- [YOUR TASK]
Search the material for lines containing the word "Xanthosine", and copy each one.

- [DATA FOR PROCESSING]
One subsystem of EMBL GEMs Selenomonas ruminantium subsp lactilytica TAM6421, a genome-scale metabolic model of Selenomonas ruminantium subsp lactilytica TAM6421: 23 reactions and 23 genes.
The model file names no subsystems; reactions are grouped by the subsystem or pathway that their identifiers have in BiGG, VMH, KEGG or MetaCyc.

reaction | equation | compartment | EC | gene rule | PMID
Adenylosuccinate synthase | L-Aspartate + GTP + IMP → N6-(1,2-Dicarboxyethyl)-AMP + GDP + 2 H+ + Phosphate | cytosol | 6.3.4.4 | WP_014423367.1 | -
Adenylsuccinate lyase | N6-(1,2-Dicarboxyethyl)-AMP ⇌ AMP + Fumarate | cytosol | 4.3.2.2 | WP_014423366.1 | -
Adenylosuccinate lyase | (S)-2-[5-Amino-1-(5-phospho-D-ribosyl)imidazole-4-carboxamido]succinate ⇌ 5-Amino-1-(5-Phospho-D-ribosyl)imidazole-4-carboxamide + Fumarate | cytosol | 4.3.2.2 | WP_014423366.1 | -
Phosphoribosylaminoimidazolecarboxamide formyltransferase | 10-Formyltetrahydrofolate + 5-Amino-1-(5-Phospho-D-ribosyl)imidazole-4-carboxamide ⇌ 5-Formamido-1-(5-phospho-D-ribosyl)imidazole-4-carboxamide + 5,6,7,8-Tetrahydrofolate | cytosol | 2.1.2.3 | WP_014423897.1 or WP_014425940.1 | -
IMP cyclohydrolase | H2O + IMP ⇌ 5-Formamido-1-(5-phospho-D-ribosyl)imidazole-4-carboxamide | cytosol | 3.5.4.10 | WP_014425940.1 | -
Phosphoribosylglycinamide formyltransferase | 10-Formyltetrahydrofolate + N1-(5-Phospho-D-ribosyl)glycinamide ⇌ N2-Formyl-N1-(5-phospho-D-ribosyl)glycinamide + H+ + 5,6,7,8-Tetrahydrofolate | cytosol | 2.1.2.2 | WP_014423896.1 | -
Phosphoribosylformylglycinamidine synthase | ATP + N2-Formyl-N1-(5-phospho-D-ribosyl)glycinamide + L-Glutamine + H2O → ADP + 2-(Formamido)-N1-(5-phospho-D-ribosyl)acetamidine + L-Glutamate + H+ + Phosphate | cytosol | 6.3.5.3 | WP_014424109.1 | -
Phosphoribosylaminoimidazole synthase | ATP + 2-(Formamido)-N1-(5-phospho-D-ribosyl)acetamidine → ADP + 5-amino-1-(5-phospho-D-ribosyl)imidazole + 2 H+ + Phosphate | cytosol | 6.3.3.1 | WP_014423895.1 | -
Phosphoribosylaminoimidazole carboxylase | 5-amino-1-(5-phospho-D-ribosyl)imidazole + ATP + Bicarbonate → 5-phosphoribosyl-5-carboxyaminoimidazole + ADP + H+ + Phosphate | cytosol | 6.3.4.18 | WP_014425340.1 | -
Phosphoribosylaminoimidazole carboxylase (mutase rxn) | 5-amino-1-(5-phospho-D-ribosyl)imidazole-4-carboxylate ⇌ 5-phosphoribosyl-5-carboxyaminoimidazole | cytosol | 5.4.99.18 | WP_014425340.1 | -
Aspartate carbamoyltransferase | L-Aspartate + Carbamoyl phosphate → N-Carbamoyl-L-aspartate + H+ + Phosphate | cytosol | 2.1.3.2 | WP_014424829.1 | -
Dihydroorotase | (S)-Dihydroorotate + H2O ⇌ N-Carbamoyl-L-aspartate + H+ | cytosol | 3.5.2.3 | WP_014424828.1 | -
CTP synthase (glutamine) | ATP + L-Glutamine + H2O + UTP → ADP + CTP + L-Glutamate + 2 H+ + Phosphate | cytosol | 6.3.4.2 | WP_014425327.1 | -
Dihydroorotic acid (menaquinone-8) | (S)-Dihydroorotate + Menaquinone 8 → Menaquinol 8 + Orotate | cytosol | - | WP_014424824.1 and WP_080585451.1 | -
Orotate phosphoribosyltransferase | Orotidine 5'-phosphate + Diphosphate ⇌ Orotate + 5-Phospho-alpha-D-ribose 1-diphosphate | cytosol | 2.4.2.10 | WP_014424332.1 or WP_014424822.1 | -
Glutamine phosphoribosyldiphosphate amidotransferase | L-Glutamine + H2O + 5-Phospho-alpha-D-ribose 1-diphosphate → L-Glutamate + Diphosphate + 5-Phospho-beta-D-ribosylamine | cytosol | 2.4.2.14 | WP_014423894.1 | -
Phosphoribosylglycinamide synthase | ATP + Glycine + 5-Phospho-beta-D-ribosylamine ⇌ ADP + N1-(5-Phospho-D-ribosyl)glycinamide + H+ + Phosphate | cytosol | 6.3.4.13 | WP_014423898.1 | -
Dihydoorotic acid dehydrogenase  irreversible | (S)-Dihydroorotate + O2 → Hydrogen peroxide + Orotate | cytosol | 1.3.99.11 | WP_041914731.1 and WP_080585451.1 | -
IMP dehydrogenase | H2O + IMP + NAD+ → H+ + NADH + Xanthosine 5'-phosphate | cytosol | 1.1.1.205 | WP_014423874.1 | -
GMP synthase | ATP + L-Glutamine + H2O + Xanthosine 5'-phosphate → AMP + L-Glutamate + GMP + 2 H+ + Diphosphate | cytosol | 6.3.5.2 | WP_041914520.1 | -
Guanylate kinase  GMPdATP | DATP + GMP ⇌ DADP + GDP | cytosol | 2.7.4.8 | WP_014424716.1 | -
Orotidine-5'-phosphate decarboxylase | H+ + Orotidine 5'-phosphate → CO2 + UMP | cytosol | 4.1.1.23 | WP_014424823.1 | -
Phosphoribosylaminoimidazolesuccinocarboxamide synthase | 5-amino-1-(5-phospho-D-ribosyl)imidazole-4-carboxylate + L-Aspartate + ATP → (S)-2-[5-Amino-1-(5-phospho-D-ribosyl)imidazole-4-carboxamido]succinate + ADP + H+ + Phosphate | cytosol | 6.3.2.6 | WP_014423892.1 | -

Subsystem: Purine and Pyrimidine Biosynthesis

- [SOLUTION TO THIS EXERCISE]
IMP dehydrogenase | H2O + IMP + NAD+ → H+ + NADH + Xanthosine 5'-phosphate | cytosol | 1.1.1.205 | WP_014423874.1 | -
GMP synthase | ATP + L-Glutamine + H2O + Xanthosine 5'-phosphate → AMP + L-Glutamate + GMP + 2 H+ + Diphosphate | cytosol | 6.3.5.2 | WP_041914520.1 | -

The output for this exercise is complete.